Extracted data.
  SNAP29 (123028643): synaptosomal-associated protein 29 isoform X1 [K08509]
  VAMP8 (123016835): vesicle-associated membrane protein 8 [K08512]
  YKT6 (123026994): synaptobrevin homolog YKT6 [K08516]
  STX7 (123020550): syntaxin-7 [K08488]
  EPG5 (123023938): ectopic P granules protein 5 homolog isoform X1 [K23883]
  PLEKHM1 (123017371): pleckstrin homology domain-containing family M member 1 isoform X1 [K23282]
  VPS11 (123036865): vacuolar protein sorting-associated protein 11 homolog isoform X1 [K20179]
  VPS16 (123022790): vacuolar protein sorting-associated protein 16 homolog isoform X1 [K20180]
  VPS18 (123026646): vacuolar protein sorting-associated protein 18 homolog [K20181]
  VPS33A (123028644): vacuolar protein sorting-associated protein 33A [K20182]
  VPS39 (123026803): vam6/Vps39-like protein isoform X1 [K20183]
  VPS41 (123035767): vacuolar protein sorting-associated protein 41 homolog isoform X1 [K20184]
  BIRC6 (123034676): baculoviral IAP repeat-containing protein 6 isoform X1 [K10586; EC 2.3.2.23]
  GORASP2 (123017040): Golgi reassembly-stacking protein 2 [K26797]
  GORASP1 (123020668): Golgi reassembly-stacking protein 1 [K26797]
  123029978: ras-related protein Rab-7a-like [K07897; EC 3.6.5.2]
  RAB7A (123034341): ras-related protein Rab-7a [K07897; EC 3.6.5.2]
  RAB7B (123031334): ras-related protein Rab-7b isoform X1 [K07898]
  CD68 (123016616): macrosialin [K06528]
  LAMP2 (123022027): lysosome-associated membrane glycoprotein 2 isoform X1 [K06528]
  LAMP1 (123022712): lysosome-associated membrane glycoprotein 1 isoform X1 [K06528]
  CTSD (123021373): cathepsin D [K01379; EC 3.4.23.5]
  123032095: LOW QUALITY PROTEIN: cathepsin D-like [K01379; EC 3.4.23.5]
  123016846: procathepsin L-like [K01365; EC 3.4.22.15]
  123016860: procathepsin L-like [K01365; EC 3.4.22.15]
  123016861: procathepsin L-like [K01365; EC 3.4.22.15]
  123016870: procathepsin L-like [K01365; EC 3.4.22.15]
  123016874: procathepsin L-like [K01365; EC 3.4.22.15]
  123031568: procathepsin L [K01365; EC 3.4.22.15]
  123031569: procathepsin L-like isoform X1 [K01365; EC 3.4.22.15]
  CTSB (123033592): cathepsin B isoform X1 [K01363; EC 3.4.22.1]

The pathway described above: Autophagy - animal - Varanus komodoensis (Komodo dragon)
KEGG pathway vko04140
Class: Cellular Processes > Transport and catabolism

Autophagy (or macroautophagy) is a cellular catabolic pathway involving in protein degradation, organelle turnover, and non-selective breakdown of cytoplasmic components, which is evolutionarily conserved among eukaryotes and exquisitely regulated. This progress initiates with production of the autophagosome, a double-membrane intracellular structure of reticular origin that engulfs cytoplasmic contents and ultimately fuses with lysosomes for cargo degradation. Autophagy is regulated in response to extra- or intracellular stress and signals such as starvation, growth factor deprivation and ER stress. Constitutive level of autophagy plays an important role in cellular homeostasis and maintains quality control of essential cellular components.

Prompt.
Determine how many lines in the data above contain the string "reassembly". Give nothing except the number.

Exercise response.
2